Entries taken from a collection:
---*---

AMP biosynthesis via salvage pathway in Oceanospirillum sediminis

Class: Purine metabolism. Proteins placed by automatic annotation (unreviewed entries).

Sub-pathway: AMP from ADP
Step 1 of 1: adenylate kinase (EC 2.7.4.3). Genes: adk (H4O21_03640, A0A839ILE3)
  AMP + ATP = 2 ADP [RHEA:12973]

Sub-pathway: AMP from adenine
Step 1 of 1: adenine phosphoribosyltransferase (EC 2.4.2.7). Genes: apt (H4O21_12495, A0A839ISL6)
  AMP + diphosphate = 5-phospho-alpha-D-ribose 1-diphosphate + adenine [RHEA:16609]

---*---

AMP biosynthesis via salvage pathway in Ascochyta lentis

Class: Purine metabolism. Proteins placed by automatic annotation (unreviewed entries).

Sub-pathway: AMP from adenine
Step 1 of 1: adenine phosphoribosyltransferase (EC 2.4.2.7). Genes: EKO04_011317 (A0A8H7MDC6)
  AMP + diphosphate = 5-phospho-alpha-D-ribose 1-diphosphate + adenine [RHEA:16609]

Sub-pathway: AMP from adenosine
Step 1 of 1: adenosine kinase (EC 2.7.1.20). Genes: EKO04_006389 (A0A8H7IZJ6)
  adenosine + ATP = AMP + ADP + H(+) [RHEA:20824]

---*---

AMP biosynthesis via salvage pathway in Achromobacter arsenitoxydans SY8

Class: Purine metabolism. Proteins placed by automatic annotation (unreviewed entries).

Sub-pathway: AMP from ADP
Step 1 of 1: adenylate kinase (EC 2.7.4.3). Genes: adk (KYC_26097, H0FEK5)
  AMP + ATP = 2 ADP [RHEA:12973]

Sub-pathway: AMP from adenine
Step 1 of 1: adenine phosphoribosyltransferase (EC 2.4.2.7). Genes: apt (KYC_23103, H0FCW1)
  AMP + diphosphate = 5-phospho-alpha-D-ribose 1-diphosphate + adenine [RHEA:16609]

---*---

TASK STATEMENT:
Look above for the line holding "Step 1 of 1: adenosine", then set down exactly that line and every line after it up to and including the line holding "adenosine + ATP", with nothing else.

RESPONSE TO THE TASK:
Step 1 of 1: adenosine kinase (EC 2.7.1.20). Genes: EKO04_006389 (A0A8H7IZJ6)
  adenosine + ATP = AMP + ADP + H(+) [RHEA:20824]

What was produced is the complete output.